Skin basics
Before we dive into how we design our products for performance and comfort, let’s examine the multilayered characteristics of the skin from health factors, varying textures, contours, moisture management, and environmental effects on the skin.
The surface of the skin and the lower layers perform different functions and, therefore, have different textures and contours. The lower layers of the skin vary in elasticity, requiring the adhesive to be flexible and expand with the skin. Adhesion to the skin’s surface is more challenging due to its rough texture. The surface skin releases oils and water, dirt, dead cells, and bacteria, contaminating the skin and making bonding to the skin more challenging.
While the general structure of the skin is the same, everyone’s skin is different. As a result, end users have different experiences when placing skin-worn wearable devices on the body. Allergic reactions can occur to sensitive skin if the adhesive materials aren’t biocompatible or if the adhesive materials consist of allergens.
It is essential to determine the following during the design and development stages to protect the skin during end use:
- Where on the body will the device be worn?
- How long will a device be worn?
- How heavy is the device being worn?
- Does the adhesive need to be flexible and conform to the body?
- Does the adhesive need to be water-resistant or repositionable?
Application variables, compliance requirements, and the skin’s sensitivity must be considered in developing the medical device and the adhesives joining the device to the skin.
Body placement considerations
Body placement for wearable devices is a significant design requirement because designers must consider wear time, monitoring and data accuracy, and performance (adherence and peel adhesion, moisture management, and static shear) to determine a device’s placement on the body. These factors must always be considered as the user experience ultimately is about their comfort, compliance, and functionality.
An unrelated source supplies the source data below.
Paper: PMC11848116
Gene lists read by software from the paper's tables and supplementary files (Rummagene). Names were converted to human gene symbols, whatever the organism studied; row order is not kept.

Column: BIES-47-e202400177.nxml-TABLE_1-Gene; BIES-47-e202400177-s001.docx-3-Associated_Metabolic_and_Non-Metabolic_Genes
Genes (27): ZG16, PRRT2, C16orf54, KCTD13, ASPHD1, KIF22, HIRIP3, MVP, TLCD3B, TMEM219, TAOK2, SPN, PAGR1, MAPK3, INO80E, FIMP1, DOC2A, GDPD3, PPP4C, MAZ, QPRT, TBX6, CDIPT, CORO1A, ALDOA, YPEL3, SEZ6L2

Column: BIES-47-e202400177-s001.docx-0-16p11_2_Gene
Genes (5): TAOK2, TBX6, PRRT2, TLCD3B, CORO1A

Column: BIES-47-e202400177-s001.docx-1-16p11_2_Gene
Genes (23): ASPHD1, KIF22, TLCD3B, INO80E, KCTD13, SPN, GDPD3, TAOK2, MVP, C16orf54, PPP4C, PAGR1, ALDOA, MAPK3, HIRIP3, SEZ6L2, TBX6, CDIPT, CORO1A, YPEL3, MAZ, DOC2A, QPRT
Paper: PMC7247548
Source: Rummagene, which extracts columns of genes from supplementary tables. Genes are given as human symbols even where the study used another organism, and not in the table's order.

Column: ijms-21-03284.nxml--Gene_Symbol
Caption: system were selected for RNA expression analysis using the nCounter gene expression analysis system (**Table 2**)  List of genes encoding various components of the GABAergic system selected for RNA expression analysis using the NanoString nCounter system. Housekeeping genes are indicated with an asteriskAARS*ABATACTB*ASB7*CCDC127*CNOT10*GABBR1GABBR2GABRA1GABRA2GABRA3GABRA4GABRA5GABRA6GABRB1GABRB2GABRB3GABRDGABREGABRG1GABRG2GABRG3GABRPGABRQGAD1_1GAD1_2GAD2GAPDH*SLC32A1SLC6A1SLC6A11SLC6A12SLC6A13
Genes (25): ABAT GABBR1 GABBR2 GABRA1 GABRA2 GABRA3 GABRA4 GABRA5 GABRA6 GABRB1 GABRB2 GABRB3 GABRD GABRE GABRG1 GABRG2 GABRG3 GABRP GABRQ GAD2 SLC32A1 SLC6A1 SLC6A11 SLC6A12 SLC6A13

In non-medical settings, a patient’s autonomy depends on the medical wearable device to maintain its bond to the skin and the device for its intended duration. The body placement ensures the device will adhere through the patient’s daily activities and must account for the release of bodily fluids.
Wearable devices that monitor and collect data from the patient must be designed to access the device easily- so the user can accurately transfer the data into a cloud computing infrastructure in a non-medical setting. Often, that transfer of information is managed wirelessly by Bluetooth or by removing the device from the skin adhesive to download data.
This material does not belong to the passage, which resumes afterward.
Genes (562): ABCC6 ADA ADAD2 ADARB2 ADCY3 ADGRB1 ADISSP ADORA2B AGRN AHRR AHSP AIFM2 AKAP7 ALPK2 ALPL AMIGO2 AMPD3 ANGPTL4 ANKEF1 ANKLE2 ANKRD55 AOPEP AP1M1 AP1S2 APOL2 APOL3 AQP9 ARFGAP1 ARPIN ARRDC3 ASB2 ATG2A ATOX1 ATP10A ATP1A4 ATP9A AURKC BATF2 BEND5 BEST4 BEX1 BIK BRAT1 BRD3OS BRIP1 BUB1B C10orf143 C19orf12 C1orf162 CA1 CA6 CADM4 CAPN11 CAPN8 CARD10 CARHSP1 CASP1 CASQ1 CAV2 CBX8 CC2D2B CCDC12 CCDC120 CCDC157 CCDC22 CCL2 CCL20 CCL22 CCL4 CCL7 CCND1 CD160 CD22 CD33 CD48 CD5 CD6 CD7 CD80 CD8A CD93 CDC37 CDC7 CDCA7 CDH1 CDK11A CDT1 CEP170B CERS5 CFAP410 CFAP73 CHRNA6 CHST13 CKAP2L CKMT2 CLDND1 CLEC5A CLEC6A CLIP3 CMC1 COL1A1 COL7A1 CORO7 COX7A2L COXFA4L3 CPAMD8 CPXM1 CRABP2 CREM CRTAM CRYZ CTNNAL1 CTSL CXCL3 CXCR3 CYP27A1 CYP2C8 CYP4V2 CYSLTR1 CYTH1 CYYR1 DAPK2 DBF4B DCAF10 DCAF15 DDX60L DENND2C DHCR7 DHRS1 DLG4 DNAAF5 DNAI3 DNER DOT1L DPYSL3 DRC4 DTL DTX3 DUSP2 DUSP4 DYNLT1 E2F1 E2F7 ECE1 EDAR EDARADD EMD EMP2 ENTREP1 EOMES EPB42 EPHB3 EPS15 ESPL1 ETV7 EVC EVC2 EXPH5 F2R F3 FAAP20 FAM110A FAM177B FAM229A FAT1 FBN3 FCER1A FCGR2B FDX2 FFAR1 FGD4 FHIP2A FHL1 FLOT1 FLVCR1 FOLR3 FOXI1 FPGS FXYD7 FYN FZR1 GAK GAL GALM GALNT11 GBP5 GDF7 GDI1 GGA2 GGTA1 GLB1L GLMP GLRX GMPR2 GNLY GOLGA6L10 GOLGA8N GOLGA8R GOLGA8T GPHRB GPM6A GPR137 GPR15 GPR18 GRIN3B GSTO2 GTF2IRD1 GUK1 H2BC18 H2BC3 H2BC5 HACD4 HAUS4 HBB HBD HELB HELLS HERC6 HES1 HES4 HIP1 HMGA2 HNRNPLL HOXB2 HOXB7 HPGD HSD17B11 HSF1 HSPA2 HSPH1 HYAL3 HYAL4 HYKK ICA1 IER3 IFIT1B IFNLR1 IGFBP4 IKZF2 IL1RN IL2 IL21R IL2RA INSL4 INTS11 IPO4 IPPK IRF1 IRF9 ISG20 ISYNA1 ITGA10 ITGB8 ITPR3 ITPRIPL1 JAG2 KANK1 KCNE3 KCNE5 KCNH4 KCNJ15 KCNK5 KCNN4 KCP KCTD3 KDM6B KIF21A KIF23 KIF3B KIF7 KLHL14 KLHL8 KLRB1 KMT2B KMT5C KRI1 KRT72 KRT73 KRT74 L1CAM L3MBTL2 LAD1 LAG3 LAMP5 LAP3 LGALS2 LIF LPAR2 LRIG1 LRMDA LSM14B LTA4H LUZP1 LYAR LYZ MAFG MAMLD1 MAP1LC3A MATN1 MBNL2 MCF2L2 MCM5 MCOLN2 MED15 MEOX1 MFSD2A MGLL MIER2 MINPP1 MITF MMP14 MORN4 MOV10L1 MPP7 MRPL10 MRPL48 MRPL53 MSC MTFP1 MYCL MYL4 NAB1 NAPA NARF NBEAL2 NCAPH NDC80 NDRG4 NDUFA12 NECTIN3 NEO1 NFATC2 NID1 NIPA1 NOC2L NPTX1 NR1H3 NSDHL NSUN5 NT5DC2 NTRK2 NUGGC NUSAP1 OASL OLFML3 OPTN OR2W3 OSBPL7 OTUB2 P2RX4 P3H2 P3H4 PAK4 PAM PASK PBX4 PDCD1 PDGFB PDIA2 PDSS1 PELO PFKP PGAP1 PHEX PIAS4 PID1 PISD PKD1L1 PKN3 PLA2G4C PLAT PLD4 PLEKHH3 PLEKHN1 PLK2 PLK3 PML PNCK POFUT2 POGLUT1 POLD2 PPM1H PPP1R16A PPP1R16B PPP2R5C PPP4R4 PRELID3A PRG2 PROCR PRR36 PTDSS2 PUS1 RANGAP1 RAP1GAP RASAL3 RASD2 RASGRP4 RBM20 RBM43 RBP7 RCSD1 REC8 REPS2 RETSAT RGS1 RHBDL1 RNF169 RNF182 RNF19A RNF207 RNF31 ROGDI RRAD RSRC1 RTL6 RTL8A RTP4 RUNDC3A RUNX2 RUNX3 S100B SACK1D SAMD4B SBF1 SBK1 SCAMP2 SCAPER SCARF1 SEC14L2 SELENBP1 SEMA4C SERPINB9 SESN1 SGCB SGK2 SH2D2A SHC3 SIGLEC5 SIX4 SKI SKIC2 SLA2 SLAMF7 SLAMF8 SLAMF9 SLBP SLC1A2 SLC1A4 SLC1A5 SLC26A11 SLC27A2 SLC2A14 SLC2A6 SLC35A1 SLC35E2B SLC35G2 SLC43A3 SLC45A4 SLC4A10 SLC6A8 SLC7A1 SLC7A11 SLCO4A1 SLFN11 SMIM43 SMOX SMS SNCA SNX8 SOX4 SP6 SP8 SPRYD7 SPTBN4 SRA1 SRRM5 ST8SIA1 STAT4 STAT5A SYCP2L SYT11 TAF7L TAFA2 TARP TBC1D17 TBC1D2B TBX3 TCN2 TEPSIN TGFB1 TGM5 THNSL2 TIGIT TLCD2 TM4SF1 TM9SF1 TMEM14C TMEM158 TMEM170B TMEM231 TMEM259 TMEM63C TMEM67 TMEM88 TNFAIP3 TNFRSF10D TNFRSF13B TNFRSF18 TNFRSF9 TNFSF14 TNIP2 TNIP3 TNS4 TOMM40L TOP2A TPPP TPRA1 TRABD TRIM37 TRIM47 TSNARE1 TSPAN5 TTC21A TUBA4A TXN2 TXNDC15 UBE2E2 UCKL1 UCN2 ULBP3 UPK3A USP6NL VARS1 VCAM1 VPS28 VPS33B VPS37C WARS1 WASF1 WDR18 WDR90 WRAP73 WSB2 XIRP1 XKRX XXYLT1 ZBTB32 ZC3H12D ZC3H3 ZFHX2 ZFYVE27 ZGPAT ZNF277 ZNF335 ZNF518B ZNF595 ZNF684 ZNF844 ZP3 ZSCAN22 ZSWIM4 ZYG11B
Column: jci-134-177492-s268.xlsx-Sheet1-DEGs_between_Responders_and_Non_responders_in_the_teplizumab_group_avg_log2FC_0_2_and_p_value_0_05

Genes (170): ABCB4 ADAMTS2 ADCY10 ADGRD1 APOL6 ARFIP1 ASNSD1 ATP10D BCL11A BLK BLNK CACHD1 CARMIL1 CCDC144A CD22 CD24 CD79A CD79B CDC42EP1 CDT1 CELSR1 CHST13 CLCN4 CLEC10A CLEC12A CLEC17A CLEC4E CLMN COCH COL19A1 CORO2B CPAMD8 CSF1 CSF1R CX3CR1 CXCR5 DCLK2 DIPK1B DNAAF11 DYRK4 EAF2 ERCC6L F13A1 FAM153A FCER2 FCGR2B FCRL2 FCRLA FFAR1 FGD5 FGL2 FPR1 FPR2 GAL3ST2 GAPT GBP2 GCNT1 GFPT2 GLB1 GLB1L GLIPR1 GM2A GPAT2 GPR162 GPSM2 GTF2IRD2 HP HPSE HVCN1 IFI27 IFI44 IFI44L IFI6 IFIT2 IGFBP3 JUP KCNA6 KCNE3 KCNG1 KCNH8 KCNK5 KIF14 KLHL14 KMO LARGE1 LCN10 LRG1 LTA4H MAP3K7CL MCOLN2 MEF2C MICAL3 MKI67 MMP28 MNDA MS4A4A MSANTD1 NACA2 NFKBID NIBAN3 NID1 NLRP2 NPIPB4 NUDT4 NXPE3 OTUD3 P2RY14 PARD3 PCDH9 PDE9A PHF13 PKIG PLD5 PLEKHG3 PLEKHG5 PMEPA1 PNOC POU2AF1 PPP1R2C PTGDR QPCT RASGRP3 RNASE1 RNF17 ROBO3 RRM2 SCN3A SEMA4B SH3TC2 SHANK1 SIGLEC1 SIRPB2 SLC12A7 SLC22A1 SLC2A14 SLC37A2 SLC38A11 SLC9A7 SMIM14 SNX22 SOX5 SPATA18 SPESP1 SPIB SRD5A1 STAT4 STOX1 STX7 SYTL2 TCL1A TCL1B TENT5A TFCP2L1 TGFBI TMT1A TNFRSF13C TPD52 TPST1 TREML2 TREML4 TSPAN13 TSPAN31 TSPYL5 UPK3BL1 USP18 VPREB3 ZDHHC19 ZNF600 ZNF683 ZNF714
Column: jci-134-177492-s268.xlsx-Sheet1-DEGs_between_Teplizumab_and_Placebo_avg_log2FC_0_2_and_p_value_0_05_1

How important are adhesives to designing wearable solutions?
Adhesives are pivotal in medical wearable device design as they are the foundation for building a medical device. Designers consider two classifications when designing devices: adhesive purpose and adhesive fluid handling method. These classifications determine how the adhesive adheres to the skin and device and how and where the device is worn on the body.
Materials designed for skin-worn devices that bond directly to the skin are called the skin-contact layer. The materials that connect the device to the skin-contact layer are called the tie-layer materials. Both help to determine the adhesive purpose in the early stages of the design process.
Wear times are crucial to determine which material’s performance characteristics work best in designing extended wearables that manage sweat, oils, and excrement from the skin. The adhesive fluid handling method allows designers to search for suitable materials to contain bodily fluids, ultimately determining the wear time functionality and the patient’s comfort.
Materials for adhesive fluid handling manage fluids in two ways. The first way, Moisture-vapor transmission, is achieved as moisture moves through the adhesive and the carrier material that channels moisture through the adhesive, evaporating at its surface and classifying it as breathable. Many different material combinations have varying degrees of breathability, which is one factor in the design.
Fluid absorption is the second approach. Some adhesives, like a hydrocolloid adhesive, are specifically designed to form a gel that helps absorb fluids away from the skin, preventing skin irritation and damage. Other adhesives allow moisture to flow through to the carrier material, which can absorb some moisture. Typically, a polyester non-woven or a polyurethane non-woven exhibit that trait.
Adhesives are essential in designing skin-worn medical wearables; therefore, the adhesives used to stick to the device and the skin must be compatible. Skin contact adhesives, tie-layer adhesives, and cover/overlay tapes (protect the device from dirt and water) must work together by being breathable or absorbing moisture away from the skin. Adhering comfortably to the skin without irritating it is undoubtedly the cornerstone in selecting a suitable adhesive.
Conclusion
Skin characteristics and body placement are essential in designing medical adhesives but are critical to the end user’s performance and comfort during wear time. Determining the correct adhesives for the skin and the device involves testing the adhesive materials to source compatibility with the device and the skin.
In instances where tie layers are required, the adhesive materials used for the skin contact layer adhere comfortably to the skin in a functional placement for the user’s autonomy, mobility, and discretion without causing irritations or damage during wear times.
Tie-layer tapes hold the device together, and the cover/overlay tape protects the device from environmental contaminants such as dirt, adding another layer of securement to hold the device in place.
The adhesive layers must also account for moisture vapor transmission or fluid absorption, protecting the skin from bodily fluids, skin functions, or wound excrements.
Material performance is the connection between keeping the device fixed on the body, user comfort, and functionality.